• [Assignment]: Below are entries; output exactly the lines from the one with "Database: MapMan bin assignment (PLAZA 5.0)" to the one with "- PH02Gene06916", both included, and nothing else.

• [Records shown]:
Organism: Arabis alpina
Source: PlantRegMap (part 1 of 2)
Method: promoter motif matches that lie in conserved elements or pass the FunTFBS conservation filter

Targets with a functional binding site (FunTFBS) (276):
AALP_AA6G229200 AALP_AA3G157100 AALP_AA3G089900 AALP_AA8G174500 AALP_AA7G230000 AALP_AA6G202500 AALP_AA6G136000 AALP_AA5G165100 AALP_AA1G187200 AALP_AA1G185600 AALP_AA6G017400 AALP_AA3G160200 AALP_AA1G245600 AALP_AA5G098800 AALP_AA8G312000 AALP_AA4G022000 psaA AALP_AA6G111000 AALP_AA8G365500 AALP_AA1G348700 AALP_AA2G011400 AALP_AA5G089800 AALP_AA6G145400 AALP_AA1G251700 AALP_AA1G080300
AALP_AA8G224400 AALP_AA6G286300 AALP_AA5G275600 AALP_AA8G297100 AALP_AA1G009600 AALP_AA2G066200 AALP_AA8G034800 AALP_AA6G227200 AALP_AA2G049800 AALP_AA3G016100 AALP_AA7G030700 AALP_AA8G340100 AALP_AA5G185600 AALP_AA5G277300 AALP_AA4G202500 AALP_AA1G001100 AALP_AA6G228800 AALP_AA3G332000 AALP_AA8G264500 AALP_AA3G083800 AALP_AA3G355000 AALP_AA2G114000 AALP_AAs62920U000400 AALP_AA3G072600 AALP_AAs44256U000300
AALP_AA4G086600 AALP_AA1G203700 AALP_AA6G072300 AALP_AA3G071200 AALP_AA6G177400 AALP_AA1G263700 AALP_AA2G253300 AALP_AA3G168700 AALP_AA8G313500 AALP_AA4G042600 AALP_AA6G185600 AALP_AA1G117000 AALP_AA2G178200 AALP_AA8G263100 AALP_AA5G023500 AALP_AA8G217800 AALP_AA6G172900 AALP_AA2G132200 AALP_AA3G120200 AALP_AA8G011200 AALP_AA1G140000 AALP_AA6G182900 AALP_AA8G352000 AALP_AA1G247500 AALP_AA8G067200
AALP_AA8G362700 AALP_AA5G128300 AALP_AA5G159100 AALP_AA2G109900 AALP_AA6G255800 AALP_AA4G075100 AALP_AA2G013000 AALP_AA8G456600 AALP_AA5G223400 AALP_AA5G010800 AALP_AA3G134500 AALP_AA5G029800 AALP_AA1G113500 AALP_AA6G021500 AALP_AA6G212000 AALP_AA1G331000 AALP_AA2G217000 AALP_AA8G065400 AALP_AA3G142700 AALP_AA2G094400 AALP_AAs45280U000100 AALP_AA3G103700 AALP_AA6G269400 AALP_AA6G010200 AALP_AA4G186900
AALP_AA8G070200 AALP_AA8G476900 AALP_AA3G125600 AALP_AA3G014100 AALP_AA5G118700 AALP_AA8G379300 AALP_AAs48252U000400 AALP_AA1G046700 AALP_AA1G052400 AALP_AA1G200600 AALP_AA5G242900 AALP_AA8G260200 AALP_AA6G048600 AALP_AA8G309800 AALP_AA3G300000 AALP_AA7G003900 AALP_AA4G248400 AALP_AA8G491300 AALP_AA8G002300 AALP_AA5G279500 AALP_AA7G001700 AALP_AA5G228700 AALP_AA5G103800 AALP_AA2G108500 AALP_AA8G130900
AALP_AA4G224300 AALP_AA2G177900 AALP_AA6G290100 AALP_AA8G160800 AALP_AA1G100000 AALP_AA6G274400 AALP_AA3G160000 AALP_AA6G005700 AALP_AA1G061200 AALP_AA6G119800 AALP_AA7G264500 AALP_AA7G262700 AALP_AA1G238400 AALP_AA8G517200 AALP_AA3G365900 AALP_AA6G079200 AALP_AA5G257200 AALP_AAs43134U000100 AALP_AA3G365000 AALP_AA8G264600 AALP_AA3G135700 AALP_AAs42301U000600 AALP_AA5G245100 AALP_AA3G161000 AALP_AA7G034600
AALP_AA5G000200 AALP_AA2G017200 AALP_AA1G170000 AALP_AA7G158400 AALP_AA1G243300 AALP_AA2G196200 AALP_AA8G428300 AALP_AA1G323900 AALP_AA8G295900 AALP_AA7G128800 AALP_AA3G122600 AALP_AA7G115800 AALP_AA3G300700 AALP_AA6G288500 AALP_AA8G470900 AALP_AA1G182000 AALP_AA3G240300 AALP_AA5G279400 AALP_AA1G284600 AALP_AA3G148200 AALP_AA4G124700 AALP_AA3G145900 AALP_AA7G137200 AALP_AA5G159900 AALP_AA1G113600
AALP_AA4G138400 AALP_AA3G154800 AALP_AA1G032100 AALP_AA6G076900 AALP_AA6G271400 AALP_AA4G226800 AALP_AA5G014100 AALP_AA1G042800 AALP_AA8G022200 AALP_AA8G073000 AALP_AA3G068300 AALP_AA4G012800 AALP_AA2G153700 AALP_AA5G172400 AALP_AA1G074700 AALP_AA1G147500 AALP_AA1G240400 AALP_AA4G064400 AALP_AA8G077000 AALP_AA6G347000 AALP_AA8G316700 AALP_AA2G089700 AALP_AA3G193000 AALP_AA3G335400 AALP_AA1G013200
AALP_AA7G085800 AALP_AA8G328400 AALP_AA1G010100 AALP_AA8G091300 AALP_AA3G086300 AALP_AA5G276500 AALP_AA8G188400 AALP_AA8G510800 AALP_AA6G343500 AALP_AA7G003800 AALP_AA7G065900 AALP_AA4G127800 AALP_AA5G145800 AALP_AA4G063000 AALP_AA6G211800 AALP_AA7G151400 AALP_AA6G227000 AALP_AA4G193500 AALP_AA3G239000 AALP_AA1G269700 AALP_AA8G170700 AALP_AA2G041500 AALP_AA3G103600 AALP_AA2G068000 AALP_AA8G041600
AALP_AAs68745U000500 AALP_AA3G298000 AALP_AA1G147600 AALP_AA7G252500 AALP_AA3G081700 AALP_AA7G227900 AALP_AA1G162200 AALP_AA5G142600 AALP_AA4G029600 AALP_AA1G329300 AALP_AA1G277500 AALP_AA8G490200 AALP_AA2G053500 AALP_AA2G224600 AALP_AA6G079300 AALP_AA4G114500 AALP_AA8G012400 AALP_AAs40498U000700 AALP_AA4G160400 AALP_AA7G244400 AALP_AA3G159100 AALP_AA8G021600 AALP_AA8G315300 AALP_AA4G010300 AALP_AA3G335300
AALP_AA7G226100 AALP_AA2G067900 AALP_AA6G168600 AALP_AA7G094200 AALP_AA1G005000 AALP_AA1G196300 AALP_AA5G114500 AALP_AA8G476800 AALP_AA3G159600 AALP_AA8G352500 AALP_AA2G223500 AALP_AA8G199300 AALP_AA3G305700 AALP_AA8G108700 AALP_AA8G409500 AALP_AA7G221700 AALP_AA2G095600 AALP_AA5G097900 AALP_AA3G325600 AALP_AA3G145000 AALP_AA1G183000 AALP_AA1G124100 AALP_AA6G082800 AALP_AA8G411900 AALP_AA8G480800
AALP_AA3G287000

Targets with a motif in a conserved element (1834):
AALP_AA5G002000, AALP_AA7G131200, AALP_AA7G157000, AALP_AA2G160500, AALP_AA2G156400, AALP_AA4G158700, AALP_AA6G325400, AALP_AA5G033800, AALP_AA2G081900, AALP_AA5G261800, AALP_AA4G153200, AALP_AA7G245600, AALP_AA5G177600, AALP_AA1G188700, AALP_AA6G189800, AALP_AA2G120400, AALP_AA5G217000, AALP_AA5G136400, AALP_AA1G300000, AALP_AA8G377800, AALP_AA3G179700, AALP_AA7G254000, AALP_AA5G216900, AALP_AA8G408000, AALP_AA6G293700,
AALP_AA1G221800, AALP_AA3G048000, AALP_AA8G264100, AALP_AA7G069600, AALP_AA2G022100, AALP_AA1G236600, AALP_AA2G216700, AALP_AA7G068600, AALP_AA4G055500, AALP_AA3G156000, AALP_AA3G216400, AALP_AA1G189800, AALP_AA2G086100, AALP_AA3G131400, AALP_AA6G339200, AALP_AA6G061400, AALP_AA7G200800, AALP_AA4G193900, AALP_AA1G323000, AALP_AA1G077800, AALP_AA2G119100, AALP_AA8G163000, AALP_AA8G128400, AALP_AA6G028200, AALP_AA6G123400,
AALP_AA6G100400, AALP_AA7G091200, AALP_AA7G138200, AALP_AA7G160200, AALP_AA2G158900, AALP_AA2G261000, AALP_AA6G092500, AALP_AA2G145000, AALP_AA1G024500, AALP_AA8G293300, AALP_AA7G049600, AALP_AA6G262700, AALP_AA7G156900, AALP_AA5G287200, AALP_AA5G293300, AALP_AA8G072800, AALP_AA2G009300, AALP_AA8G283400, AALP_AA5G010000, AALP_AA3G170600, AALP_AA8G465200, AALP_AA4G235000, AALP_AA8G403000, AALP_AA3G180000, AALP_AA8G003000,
...
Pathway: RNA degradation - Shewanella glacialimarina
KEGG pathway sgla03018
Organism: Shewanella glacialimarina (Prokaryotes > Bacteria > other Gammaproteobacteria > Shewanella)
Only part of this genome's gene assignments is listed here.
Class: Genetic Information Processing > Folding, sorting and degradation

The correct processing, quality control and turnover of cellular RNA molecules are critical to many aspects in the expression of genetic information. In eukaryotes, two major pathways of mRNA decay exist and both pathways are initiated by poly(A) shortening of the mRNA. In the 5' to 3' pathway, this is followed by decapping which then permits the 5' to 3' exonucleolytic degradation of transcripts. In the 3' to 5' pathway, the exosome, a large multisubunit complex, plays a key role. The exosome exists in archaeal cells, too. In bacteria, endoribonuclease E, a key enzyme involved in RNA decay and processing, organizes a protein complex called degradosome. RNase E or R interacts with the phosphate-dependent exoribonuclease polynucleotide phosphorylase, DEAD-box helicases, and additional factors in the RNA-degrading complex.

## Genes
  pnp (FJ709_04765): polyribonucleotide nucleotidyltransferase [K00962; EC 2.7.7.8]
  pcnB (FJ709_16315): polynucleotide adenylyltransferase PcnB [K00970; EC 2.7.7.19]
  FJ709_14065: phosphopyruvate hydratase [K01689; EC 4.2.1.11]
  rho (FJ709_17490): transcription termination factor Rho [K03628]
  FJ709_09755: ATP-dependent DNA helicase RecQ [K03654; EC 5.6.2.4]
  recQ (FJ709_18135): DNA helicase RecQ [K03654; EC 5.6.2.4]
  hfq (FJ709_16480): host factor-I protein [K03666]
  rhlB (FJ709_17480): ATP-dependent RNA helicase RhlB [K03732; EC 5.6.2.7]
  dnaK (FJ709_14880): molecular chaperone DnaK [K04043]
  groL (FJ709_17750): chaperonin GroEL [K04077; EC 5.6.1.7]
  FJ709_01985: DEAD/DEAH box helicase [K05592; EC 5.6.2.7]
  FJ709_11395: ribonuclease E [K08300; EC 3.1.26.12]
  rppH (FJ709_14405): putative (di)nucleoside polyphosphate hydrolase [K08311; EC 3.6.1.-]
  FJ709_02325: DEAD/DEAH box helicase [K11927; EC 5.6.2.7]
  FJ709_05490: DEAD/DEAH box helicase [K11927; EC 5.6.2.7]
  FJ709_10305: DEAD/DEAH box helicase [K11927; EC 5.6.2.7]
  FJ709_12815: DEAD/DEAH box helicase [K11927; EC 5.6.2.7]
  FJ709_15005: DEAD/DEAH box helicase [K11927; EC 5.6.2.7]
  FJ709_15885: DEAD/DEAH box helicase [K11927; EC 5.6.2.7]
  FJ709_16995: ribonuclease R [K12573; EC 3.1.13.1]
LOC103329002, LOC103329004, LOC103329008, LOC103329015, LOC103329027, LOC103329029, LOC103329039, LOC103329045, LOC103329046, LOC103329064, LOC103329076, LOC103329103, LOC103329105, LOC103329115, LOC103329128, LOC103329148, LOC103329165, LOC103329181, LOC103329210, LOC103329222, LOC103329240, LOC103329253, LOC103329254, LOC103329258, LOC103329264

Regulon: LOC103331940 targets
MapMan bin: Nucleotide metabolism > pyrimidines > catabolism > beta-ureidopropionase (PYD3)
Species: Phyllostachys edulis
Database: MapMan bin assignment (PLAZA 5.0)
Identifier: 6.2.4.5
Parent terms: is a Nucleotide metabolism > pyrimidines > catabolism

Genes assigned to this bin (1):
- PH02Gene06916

• [Response to the exercise]:
Database: MapMan bin assignment (PLAZA 5.0)
Identifier: 6.2.4.5
Parent terms: is a Nucleotide metabolism > pyrimidines > catabolism

Genes assigned to this bin (1):
- PH02Gene06916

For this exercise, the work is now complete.